What he is saying – and what a growing number of people in the national security establishment here in the Beltway are echoing – is while political and operational events on the ground have overtaken COIN’s lofty goals, the U.S. should (a) move the goal posts for success one more time and (b) increase resources and hang in there longer to get the job done.
“ISAF has shown considerable realism in adjusting its campaign plans to these facts, but they could still cost the U.S. and its allies the war if a major shift does not take place from the present climate of ‘over-promise and under-perform’ to an acceptance that deadlines do more to undercut support than to motivate, that plans must reflect real world time scales and realistic expectations and goals, and that credibility and leadership depend on ‘under-promising and over-performing’….
“No one can guarantee victory even in the form of the end state described earlier.

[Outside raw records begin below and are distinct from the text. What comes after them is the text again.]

Metabolism of cofactors and vitamins: Porphyrin and chlorophyll metabolism in an organism or community that the file does not name
Subsystem of iRJ1321_auto (svooss/iSO1949_N_oceanica-GEM), a genome-scale metabolic model of an organism or community that the file does not name. It holds 49 reactions and 47 genes.

reaction | equation | compartment | EC | gene rule | PMID
cob(II)yrinic acid a,c-diamide reductase | Reduced FMN + 2 Cob(II)yrinate diamide → 3 Proton + Riboflavin-5-phosphate + 2 Cob(I)yrinate diamide | chloroplast | 1.16.8.1 | - | -
glutamate-tRNA ligase | L-Glutamate + Adenosine 5-triphosphate + tRNA(Glu) → Adenosine 5-monophosphate + Diphosphate + L-Glutamyl-tRNA(Glu) | cytoplasm | 6.1.1.17 | Naga_100004g19 or Naga_100003g10 or Naga_100018g48 or Naga_100001g200 | -
protoheme ix farnesyltransferase | Water + Proto Heme + Farnesyl diphosphate → Diphosphate + Heme O | mitochondrion | 2.5.1.- | Naga_100014g71 | -
precorrin-4 c11-methyltransferase | S-Adenosyl-L-methionine + Precorrin 4 → Proton + S-Adenosyl-L-homocysteine + Precorrin 5 | chloroplast | 2.1.1.133 | Naga_100247g4 | -
cobalt-precorrin-4 methyltransferase | S-Adenosyl-L-methionine + cobalt-precorrin-4 → S-Adenosyl-L-homocysteine + Cobalt-precorrin 5A | chloroplast | 2.1.1.271 | Naga_100247g4 | -
threonine-phosphate synthase | Adenosine 5-triphosphate + L-Threonine → Proton + Adenosine 5-diphosphate + L-Threonine O-3-phosphate | chloroplast | 2.7.1.177 | - | -
threonine-phosphate decarboxylase | Proton + L-Threonine O-3-phosphate → Carbon dioxide + D-1-Aminopropan-2-ol O-phosphate | chloroplast | 4.1.1.81 | Naga_100336g2 or Naga_100235g6 or Naga_100235g5 | -
adenosylcobinamide-phosphate synthase | Adenosine 5-triphosphate + Adenosyl cobyrinate hexaamide, Adenosylcobyric acid + D-1-Aminopropan-2-ol O-phosphate → 2 Proton + Adenosine 5-diphosphate + Orthophosphate + Adenosyl cobinamide phosphate | chloroplast | 6.3.1.10 | - | -
Adenosyl cobinamide phosphate guanyltransferase | Proton + Guanosine 5-triphosphate + Adenosyl cobinamide phosphate → Diphosphate + adenosylcobinamide-GDP | chloroplast | 2.7.1.156 | - | -
adenosylcobinamide-GDP ribazoletransferase | adenosylcobinamide-GDP + alpha-Ribazole 5-phosphate → Proton + adenosylcobalamin 5-phosphate + Guanosine 5-phosphate | chloroplast | 2.7.8.26 | Naga_100207g7 | -
uroporphyrinogen decarboxylase | 4 Proton + Uroporphyrinogen I → 4 Carbon dioxide + Coproporphyrinogen I | cytoplasm | 4.1.1.37 | Naga_100017g11 or Naga_100096g24 | -
uroporphyrinogen decarboxylase | 4 Proton + Uroporphyrinogen I → 4 Carbon dioxide + Coproporphyrinogen I | chloroplast | 4.1.1.37 | Naga_100017g11 or Naga_100096g24 | -
uroporphyrinogen-iii synthase | Hydroxymethylbilane → Water + Uroporphyrinogen III | cytoplasm | 4.2.1.75 | Naga_100040g15 | -
uroporphyrinogen decarboxylase | 4 Proton + Uroporphyrinogen III → 4 Carbon dioxide + Coproporphyrinogen III | cytoplasm | 4.1.1.37 | Naga_100017g11 or Naga_100096g24 | -
cob(i)yrinic acid a,c-diamide adenosyltransferase | Adenosine 5-triphosphate + Cob(I)inamide → Triphosphate + Adenosylcobinamide | cytoplasm | 2.5.1.17 | Naga_100102g3 or Naga_101947g2 | -
cob(i)yrinic acid a,c-diamide adenosyltransferase | Adenosine 5-triphosphate + Cob(I)inamide → Triphosphate + Adenosylcobinamide | chloroplast | 2.5.1.17 | Naga_100102g3 or Naga_101947g2 | -
cob(i)yrinic acid a,c-diamide adenosyltransferase | Adenosine 5-triphosphate + Cob(I)alamin → Triphosphate + Cobamide coenzyme | cytoplasm | 2.5.1.17 | Naga_100102g3 or Naga_101947g2 | -
cob(i)yrinic acid a,c-diamide adenosyltransferase | Adenosine 5-triphosphate + Cob(I)alamin → Triphosphate + Cobamide coenzyme | chloroplast | 2.5.1.17 | Naga_100102g3 or Naga_101947g2 | -
magnesium chelatase | Water + Adenosine 5-triphosphate + Protoporphyrin IX + Magnesium cation → 3 Proton + Adenosine 5-diphosphate + Orthophosphate + Magnesium protoporphyrin IX | cytoplasm | 6.6.1.1 | Naga_1Chloroplast23 or Naga_102668g1 or Naga_100105g7 | -
sirohydrochlorin ferrochelatase | Fe2+ + Sirohydrochlorin ⇌ 2 Proton + Siroheme | chloroplast | 4.99.1.4 | Naga_100007g36 | -
protochlorophyllide reductase | Proton + Reduced nicotinamide adenine dinucleotide phosphate + 2,4-Divinylprotochlorophyllide ⇌ Nicotinamide adenine dinucleotide phosphate + Divinyl chlorophyllide a | chloroplast | 1.3.1.33 | Naga_100041g39 or Naga_100014g48 or Naga_100258g4 | -
precorrin-2 dehydrogenase | Nicotinamide adenine dinucleotide + Dihydrosirohydrochlorin ⇌ 2 Proton + Reduced nicotinamide adenine dinucleotide + Sirohydrochlorin | chloroplast | 1.3.1.76 | Naga_100695g1 | -
Nad(p)h biliverdin reductase | Proton + Reduced nicotinamide adenine dinucleotide phosphate + Biliverdin → Nicotinamide adenine dinucleotide phosphate + bilirubin | chloroplast | 1.3.1.24 | - | -
glutamate-tRNA ligase | L-Glutamate + Adenosine 5-triphosphate + tRNA(Glu) → Diphosphate + Adenosine 5-monophosphate + L-Glutamyl-tRNA(Glu) | chloroplast | 6.1.1.17 | Naga_100004g19 or Naga_100003g10 or Naga_100018g48 or Naga_100001g200 | -
glutamyl-trna reductase | Proton + Reduced nicotinamide adenine dinucleotide phosphate + L-Glutamyl-tRNA(Glu) → Nicotinamide adenine dinucleotide phosphate + tRNA(Glu) + L-Glutamate 1-semialdehyde | chloroplast | 1.2.1.70 | Naga_100125g4 | -
glutamate-1-semialdehyde 2,1-aminomutase | L-Glutamate 1-semialdehyde → Proton + 5-Aminolevulinate | chloroplast | 5.4.3.8 | Naga_100835g1 or Naga_100081g13 | -
porphobilinogen synthase | Proton + 2 5-Aminolevulinate → 2 Water + Porphobilinogen | chloroplast | 4.2.1.24 | Naga_100010g65 | -
hydroxymethylbilane synthase | Water + 4 Porphobilinogen → 4 Proton + 4 Ammonia + Hydroxymethylbilane | chloroplast | 2.5.1.61 | Naga_100017g45 or Naga_100003g83 | -
uroporphyrinogen-iii synthase | Hydroxymethylbilane → Water + Uroporphyrinogen III | chloroplast | 4.2.1.75 | Naga_100040g15 | -
uroporphyrinogen-iii c-methyltransferase | 2 S-Adenosyl-L-methionine + Uroporphyrinogen III → Proton + 2 S-Adenosyl-L-homocysteine + Dihydrosirohydrochlorin | chloroplast | 2.1.1.107 | Naga_100695g1 | -
uroporphyrinogen decarboxylase | 4 Proton + Uroporphyrinogen III → 4 Carbon dioxide + Coproporphyrinogen III | chloroplast | 4.1.1.37 | Naga_100017g11 or Naga_100096g24 | -
coproporphyrinogen oxidase | 2 Proton + Oxygen + Coproporphyrinogen III → 2 Water + 2 Carbon dioxide + Protoporphyrinogen IX | chloroplast | 1.3.3.3 | Naga_102067g1 or Naga_100665g2 or Naga_100344g2 | -
protoporphyrinogen oxidase | 3 Oxygen + Protoporphyrinogen IX → 3 Hydrogen peroxide + Protoporphyrin IX | chloroplast | 1.3.3.4 | Naga_100646g3 or Naga_100044g35 | -
ferrochelatase | Fe2+ + Protoporphyrin IX → 2 Proton + Proto Heme | chloroplast | 4.99.1.1 | Naga_100010g10 | -
heme oxygenase (biliverdin-producing) | 5 Proton + 3 Reduced nicotinamide adenine dinucleotide phosphate + 3 Oxygen + Proto Heme → 3 Water + 3 Nicotinamide adenine dinucleotide phosphate + Fe2+ + Biliverdin + Carbon monoxide | chloroplast | 1.14.99.3 | Naga_100502g2 | -
15,16-dihydrobiliverdin:ferredoxin oxidoreductase | 4 Proton + Reduced ferredoxin + Biliverdin → Oxidized ferredoxin + 15,16-Dihydrobiliverdin | chloroplast | 1.3.7.2 | Naga_100113g16 | -
phycoerythrobilin:ferredoxin oxidoreductase | Reduced ferredoxin + 15,16-Dihydrobiliverdin → Oxidized ferredoxin + (3Z)-Phycoerythrobilin | chloroplast | 1.3.7.3 | Naga_100008g33 | -
ferroxidase | 4 Proton + Oxygen + 4 Fe2+ → 2 Water + 4 Fe3+ | chloroplast | 1.16.3.1 | Naga_100046g37 | -
magnesium chelatase | Adenosine 5-triphosphate + Water + Protoporphyrin IX + Magnesium cation → 3 Proton + Adenosine 5-diphosphate + Orthophosphate + Magnesium protoporphyrin IX | chloroplast | 6.6.1.1 | Naga_1Chloroplast23 or Naga_102668g1 or Naga_100105g7 | -
magnesium protoporphyrin ix methyltransferase | Proton + S-Adenosyl-L-methionine + Magnesium protoporphyrin IX → S-Adenosyl-L-homocysteine + Magnesium-protoporphyrin IX 13-monomethyl ester | chloroplast | 2.1.1.11 | Naga_100008g68 | -
Mg-protoporphyrin IX monomethyl ester (oxidative) cyclase I | Proton + Reduced nicotinamide adenine dinucleotide phosphate + Oxygen + Magnesium-protoporphyrin IX 13-monomethyl ester → Water + Nicotinamide adenine dinucleotide phosphate + 13(1)-Hydroxy-magnesium-protoporphyrin IX 13-monomethyl ester | chloroplast | 1.14.13.81 | Naga_1Chloroplast29 | -
Mg-protoporphyrin IX monomethyl ester (oxidative) cyclase II | Proton + Reduced nicotinamide adenine dinucleotide phosphate + Oxygen + 13(1)-Hydroxy-magnesium-protoporphyrin IX 13-monomethyl ester → 2 Water + Nicotinamide adenine dinucleotide phosphate + 13(1)-Oxo-magnesium-protoporphyrin IX 13-monomethyl ester | chloroplast | 1.14.13.81 | Naga_1Chloroplast29 | -
Mg-protoporphyrin IX monomethyl ester (oxidative) cyclase III | Reduced nicotinamide adenine dinucleotide phosphate + Oxygen + 13(1)-Oxo-magnesium-protoporphyrin IX 13-monomethyl ester → 2 Water + Nicotinamide adenine dinucleotide phosphate + 2,4-Divinylprotochlorophyllide | chloroplast | 1.14.13.81 | Naga_1Chloroplast29 | -
divinyl chlorophyllide a 8-vinyl-reductase | Proton + Reduced nicotinamide adenine dinucleotide phosphate + 2,4-Divinylprotochlorophyllide → Nicotinamide adenine dinucleotide phosphate + Protochlorophyllide | chloroplast | 1.3.1.75 | Naga_100548g3 | -
protochlorophyllide reductase | Proton + Reduced nicotinamide adenine dinucleotide phosphate + Protochlorophyllide → Nicotinamide adenine dinucleotide phosphate + Chlorophyllide a | chloroplast | 1.3.1.33 | Naga_100041g39 or Naga_100014g48 or Naga_100258g4 | -
chlorophyllide a oxygenase | 2 Proton + Reduced nicotinamide adenine dinucleotide phosphate + Oxygen + Chlorophyllide a → Water + Nicotinamide adenine dinucleotide phosphate + 7(1)-Hydroxychlorophyllide a | chloroplast | 1.14.13.122 | Naga_100034g24 or Naga_100016g32 or Naga_100072g25 | -
chlorphyll b reductase; chlorophyllide a oxygenase | Reduced nicotinamide adenine dinucleotide phosphate + Oxygen + 7(1)-Hydroxychlorophyllide a → 2 Water + Nicotinamide adenine dinucleotide phosphate + Chlorophyllide b | chloroplast | 1.14.13.122 | Naga_100034g24 or Naga_100016g32 or Naga_100072g25 | -
chlorophyll synthase | Proton + Phytyl diphosphate + Chlorophyllide a → Diphosphate + Chlorophyll a | chloroplast | 2.5.1.62 | Naga_100989g1 or Naga_101224g2 | -
coproporphyrinogen dehydrogenase | 2 S-Adenosyl-L-methionine + Coproporphyrinogen III → 2 Carbon dioxide + 2 L-Methionine + Protoporphyrinogen IX + 2 5-Deoxyadenosine | chloroplast | 1.3.99.22 | Naga_102067g1 | -

Genes: Naga_100007g36, Naga_100041g39, Naga_100014g48, Naga_100258g4, Naga_100695g1, Naga_100207g7, Naga_100004g19, Naga_100003g10, Naga_100018g48, Naga_100001g200, Naga_1Chloroplast29, Naga_100502g2, Naga_100017g45, Naga_100003g83, Naga_100008g33, Naga_100008g68, Naga_100010g10, Naga_100010g65, Naga_100014g71, Naga_100034g24, Naga_100016g32, Naga_100072g25, Naga_100646g3, Naga_100044g35, Naga_100046g37, Naga_100835g1, Naga_100081g13, Naga_100113g16, Naga_100125g4, Naga_100336g2, Naga_100235g6, Naga_100235g5, Naga_100247g4, Naga_102067g1, Naga_100665g2, Naga_100344g2, Naga_100548g3, Naga_100989g1, Naga_101224g2, Naga_100017g11, Naga_100096g24, Naga_100040g15, Naga_100102g3, Naga_101947g2, Naga_1Chloroplast23, Naga_102668g1, Naga_100105g7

One can guarantee that it is better to have a credible chance of victory in 2012-2013 than it is to rush to defeat in 2010-2011.”

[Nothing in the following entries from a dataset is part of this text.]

Cardiolipin Biosynthesis CL(14:0/18:1(11Z)/20:4(5Z,8Z,11Z,14Z)/20:4(5Z,8Z,11Z,14Z)) (SMP0096848, PW097871)

Organism: Drosophila melanogaster
Category: Metabolite Pathway / Metabolic

Description:
Cardiolipin (CL) is an important component of the inner mitochondrial membrane where it constitutes about 20% of the total lipid composition. It is essential for the optimal function of numerous enzymes that are involved in mitochondrial energy metabolism (Wikipedia). Cardiolipin biosynthesis occurs mainly in the mitochondria, but there also exists an alternative synthesis route for CDP-diacylglycerol that takes place in the endoplasmic reticulum. This second route may supplement this pathway. All membrane-localized enzymes are coloured dark green in the image. First, dihydroxyacetone phosphate (or glycerone phosphate) from glycolysis is used by the cytosolic enzyme glycerol-3-phosphate dehydrogenase [NAD(+)] to synthesize sn-glycerol 3-phosphate. Second, the mitochondrial outer membrane enzyme glycerol-3-phosphate acyltransferase esterifies an acyl-group to the sn-1 position of sn-glycerol 3-phosphate to form 1-acyl-sn-glycerol 3-phosphate (lysophosphatidic acid or LPA). Third, the enzyme 1-acyl-sn-glycerol-3-phosphate acyltransferase converts LPA into phosphatidic acid (PA or 1,2-diacyl-sn-glycerol 3-phosphate) by esterifying an acyl-group to the sn-2 position of the glycerol backbone. PA is then transferred to the inner mitochondrial membrane to continue cardiolipin synthesis. Fourth, magnesium-dependent phosphatidate cytidylyltransferase catalyzes the conversion of PA into CDP-diacylglycerol. Fifth, CDP-diacylglycerol--glycerol-3-phosphate 3-phosphatidyltransferase synthesizes phosphatidylglycerophosphate (PGP). Sixth, phosphatidylglycerophosphatase and protein-tyrosine phosphatase dephosphorylates PGP to form phosphatidylglycerol (PG). Last, cardiolipin synthase catalyzes the synthesis of cardiolipin by transferring a phosphatidyl group from a second CDP-diacylglycerol to PG. It requires a divalent metal cation cofactor.

Reactions:
1. NADH + Dihydroxyacetone phosphate + Hydrogen Ion => NAD + Glycerol 3-phosphate; enzyme: Glycerol-3-phosphate dehydrogenase [NAD(+)], cytoplasmic (Gpdh)
2. Tetradecanoyl-CoA + Glycerol 3-phosphate => Coenzyme A + LPA(14:0/0:0); enzyme: BcDNA.GH07066 (mino)
3. LPA(14:0/0:0) + cis-Vaccenoyl-CoA => Coenzyme A + PA(14:0/18:1(11Z)); enzyme: 1-acyl-sn-glycerol-3-phosphate acyltransferase (Agpat1)
4. Transport: PA(14:0/18:1(11Z)) [Mitochondrial Outer Membrane] => PA(14:0/18:1(11Z)) [Mitochondrial Inner Membrane]
5. Cytidine triphosphate + PA(14:0/18:1(11Z)) => CDP-DG(14:0/18:1(11Z)) + Pyrophosphate; enzyme: Phosphatidate cytidylyltransferase (CdsA-RA); EC 2.7.7.41
6. CDP-DG(14:0/18:1(11Z)) + Glycerol 3-phosphate => Cytidine monophosphate + PGP(14:0/18:1(11Z)); enzyme: CDP-diacylglycerol--glycerol-3-phosphate 3-phosphatidyltransferase (PL D); EC 2.7.8.5
7. Water + PGP(14:0/18:1(11Z)) => Phosphate + PG(14:0/18:1(11Z)); enzyme: Phosphatidylglycerophosphatase and protein-tyrosine phosphatase 1 (PTPMT1)
8. CDP-DG(20:4(5Z,8Z,11Z,14Z)/20:4(5Z,8Z,11Z,14Z)) + PG(14:0/18:1(11Z)) => Cytidine monophosphate + CL(14:0/18:1(11Z)/20:4(5Z,8Z,11Z,14Z)/20:4(5Z,8Z,11Z,14Z)); enzyme: Probable cardiolipin synthase (CMP-forming) (CLS)

Linked pathways:
Glycolysis via Dihydroxyacetone phosphate

Proteins:
Phosphatidate cytidylyltransferase (CdsA-RA, B6IDT4); BcDNA.GH07066 (mino, Q9Y137); 1-acyl-sn-glycerol-3-phosphate acyltransferase (Agpat1, Q9VYJ4); Glycerol-3-phosphate dehydrogenase [NAD(+)], cytoplasmic (Gpdh, Q9VML0); CDP-diacylglycerol--glycerol-3-phosphate 3-phosphatidyltransferase (PL D, Q9VE36); Phosphatidylglycerophosphatase and protein-tyrosine phosphatase 1 (PTPMT1, Q9VCI6); Probable cardiolipin synthase (CMP-forming) (CLS, Q9VBN4)

Metabolites:
CDP-DG(14:0/18:1(11Z)); CDP-DG(20:4(5Z,8Z,11Z,14Z)/20:4(5Z,8Z,11Z,14Z)); CL(14:0/18:1(11Z)/20:4(5Z,8Z,11Z,14Z)/20:4(5Z,8Z,11Z,14Z)); Coenzyme A; Cytidine monophosphate; Cytidine triphosphate; Dihydroxyacetone phosphate; Glycerol 3-phosphate; Hydrogen Ion; LPA(14:0/0:0); NAD; NADH; PA(14:0/18:1(11Z)); PG(14:0/18:1(11Z)); PGP(14:0/18:1(11Z)); Phosphate; Pyrophosphate; Tetradecanoyl-CoA; Water; cis-Vaccenoyl-CoA

References:
PMID 21676256, PMID 22409430, PMID 21985965, PMID 10731132, PMID 12537568, PMID 12537572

Not surprisingly, the president – who many would argue is partly responsible for the disgraceful “wartime leadership” Cordesman referred to in his paper – has spent little time during these review periods listening to anyone but this bully echo-chamber. If he had otherwise, he would have heard people like retired Col. Douglas Macgregor, who says any more time in Afghanistan is a waste of precious lives and resources; Georgetown University’s Paul Pillar, who recently had the temerity to suggest that “the presence of the U.S. in the theater … has continued to be a stimulus for radicalism”; and realists like Andrew Bacevich, who made the case back in December 2008 to get out of Afghanistan and has been right on every point about the fallacy of the Petraeus Doctrine.

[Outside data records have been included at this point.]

A KEGG organism pathway
Organism: Erwinia rhapontici (Prokaryotes > Bacteria > Enterobacteria > Erwinia) (part 5 of 8)

Reaction sequence 80
2. L-Ascorbate 6-phosphate <=> 3-Dehydro-L-gulonate 6-phosphate. Reaction R07677. No gene of this genome is placed on this step.
3. 3-Dehydro-L-gulonate 6-phosphate <=> L-Xylulose 5-phosphate. 3-Dehydro-L-gulonate 6-phosphate + H+ <=> L-Xylulose 5-phosphate + CO2 (R07125, EC 4.1.1.85). Catalysed by 3-dehydro-L-gulonate-6-phosphate decarboxylase: ulaD (LJN55_21175).
4. L-Xylulose 5-phosphate <=> L-Ribulose 5-phosphate. Reaction R03244. No gene of this genome is placed on this step.
5. L-Ribulose 5-phosphate <=> D-Xylulose 5-phosphate (R05850, EC 5.1.3.4). Catalysed by L-ribulose-5-phosphate 4-epimerase: araD (LJN55_11030), araD (LJN55_21185).

Reaction sequence 81
1. L-Methionine <=> S-Adenosyl-L-methionine. Reaction R00177 (metK), as in step 1 of reaction sequence 6.
2. S-Adenosyl-L-methionine <=> S-Adenosyl-L-homocysteine. Reaction R10404. No gene of this genome is placed on this step.
3. S-Adenosyl-L-homocysteine <=> S-Ribosyl-L-homocysteine. S-Adenosyl-L-homocysteine + H2O <=> S-Ribosyl-L-homocysteine + Adenine (R00194, EC 3.2.2.9). Catalysed by adenosylhomocysteine nucleosidase: mtnN.
4. S-Ribosyl-L-homocysteine <=> L-Homocysteine. S-Ribosyl-L-homocysteine <=> (S)-4,5-Dihydroxypentane-2,3-dione + L-Homocysteine (R01291, EC 4.4.1.21). Catalysed by S-ribosylhomocysteine lyase: LJN55_04070, luxS (LJN55_17885).
5. L-Homocysteine <=> L-Cystathionine. Reaction R10305. No gene of this genome is placed on this step.
6. L-Cystathionine <=> L-Cysteine. Reaction R01001. No gene of this genome is placed on this step.

Reaction sequence 82
1. Sedoheptulose 7-phosphate <=> D-glycero-alpha-D-manno-Heptose 7-phosphate (R09769, EC 5.3.1.28). Catalysed by D-sedoheptulose 7-phosphate isomerase: lpcA.
2. D-glycero-alpha-D-manno-Heptose 7-phosphate <=> D-glycero-alpha-D-manno-Heptose 1,7-bisphosphate. Reaction R09770. No gene of this genome is placed on this step.
3. D-glycero-alpha-D-manno-Heptose 1,7-bisphosphate <=> D-glycero-alpha-D-manno-Heptose 1-phosphate. D-glycero-alpha-D-manno-Heptose 1,7-bisphosphate + H2O <=> D-glycero-alpha-D-manno-Heptose 1-phosphate + Orthophosphate (R09771, EC 3.1.3.83). Catalysed by D-glycero-D-manno-heptose 1,7-bisphosphate phosphatase: gmhB.
4. D-glycero-alpha-D-manno-Heptose 1-phosphate <=> GDP-D-glycero-alpha-D-manno-heptose. Reaction R09772. No gene of this genome is placed on this step.

Further reactions
* (3R)-3-Hydroxybutanoyl-[acyl-carrier protein] <=> But-2-enoyl-[acyl-carrier protein]. (3R)-3-Hydroxybutanoyl-[acyl-carrier protein] <=> But-2-enoyl-[acyl-carrier protein] + H2O (R04428, EC 4.2.1.59). Catalysed by 3-hydroxyacyl-[acyl-carrier protein] dehydratase / trans-2-decenoyl-[acyl-carrier protein] isomerase: fabA (LJN55_07680); 3-hydroxyacyl-[acyl-carrier-protein] dehydratase: fabZ (LJN55_18805).
* (3R)-3-Hydroxyhexanoyl-[acyl-carrier protein] <=> trans-Hex-2-enoyl-[acp]. (3R)-3-Hydroxyhexanoyl-[acyl-carrier protein] <=> trans-Hex-2-enoyl-[acp] + H2O (R04954, EC 4.2.1.59). Catalysed by 3-hydroxyacyl-[acyl-carrier protein] dehydratase / trans-2-decenoyl-[acyl-carrier protein] isomerase: fabA; 3-hydroxyacyl-[acyl-carrier-protein] dehydratase: fabZ.
* (3R)-3-Hydroxyoctanoyl-[acyl-carrier protein] <=> trans-Oct-2-enoyl-[acp]. (3R)-3-Hydroxyoctanoyl-[acyl-carrier protein] <=> trans-Oct-2-enoyl-[acp] + H2O (R04537, EC 4.2.1.59). Catalysed by 3-hydroxyacyl-[acyl-carrier protein] dehydratase / trans-2-decenoyl-[acyl-carrier protein] isomerase: fabA; 3-hydroxyacyl-[acyl-carrier-protein] dehydratase: fabZ.
* (3R)-3-Hydroxydecanoyl-[acyl-carrier protein] <=> trans-Dec-2-enoyl-[acp]. (3R)-3-Hydroxydecanoyl-[acyl-carrier protein] <=> trans-Dec-2-enoyl-[acp] + H2O (R04535, EC 4.2.1.59). Catalysed by 3-hydroxyacyl-[acyl-carrier protein] dehydratase / trans-2-decenoyl-[acyl-carrier protein] isomerase: fabA; 3-hydroxyacyl-[acyl-carrier-protein] dehydratase: fabZ.
* (3R)-3-Hydroxydodecanoyl-[acyl-carrier protein] <=> trans-Dodec-2-enoyl-[acp]. (3R)-3-Hydroxydodecanoyl-[acyl-carrier protein] <=> trans-Dodec-2-enoyl-[acp] + H2O (R04965, EC 4.2.1.59). Catalysed by 3-hydroxyacyl-[acyl-carrier protein] dehydratase / trans-2-decenoyl-[acyl-carrier protein] isomerase: fabA; 3-hydroxyacyl-[acyl-carrier-protein] dehydratase: fabZ.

But maybe that’s not the point.
Perhaps distracted by the recent catastrophic events on the homefront, Americans don’t realize that Obama has largely turned the war in Afghanistan over to Generals Petraeus and McChrystal for a purpose. “Assessing” the strategy and the “situation on the ground” gives the outward appearance of White House oversight, but these repeated reviews are beginning to seem like an elaborate stalling tactic. A very politically astute one.
Being set up by people like Cordesman and other military surrogates in the media, Obama may indeed hear his “generals on the ground” in December and decide the 2011 withdrawal date has to be pushed back. Maybe he can do this through the next presidential election – his reelection – without taking dramatic action either way. He certainly doesn’t want to withdraw and reinforce the whole “defeat-o-crat” meme. And if something terrible happens in the meantime, he can always blame the generals and their vaunted COIN strategy, which most of the defense establishment – including the Republicans – signed onto with vigor two years ago. So he is not a superman after all – but a super politician. He’s been emotionally “detached” because it’s all about one person: Barack Obama.
In the word of the indomitable “Dirty” Harry Callahan, an American hero in his own right: “marvelous.”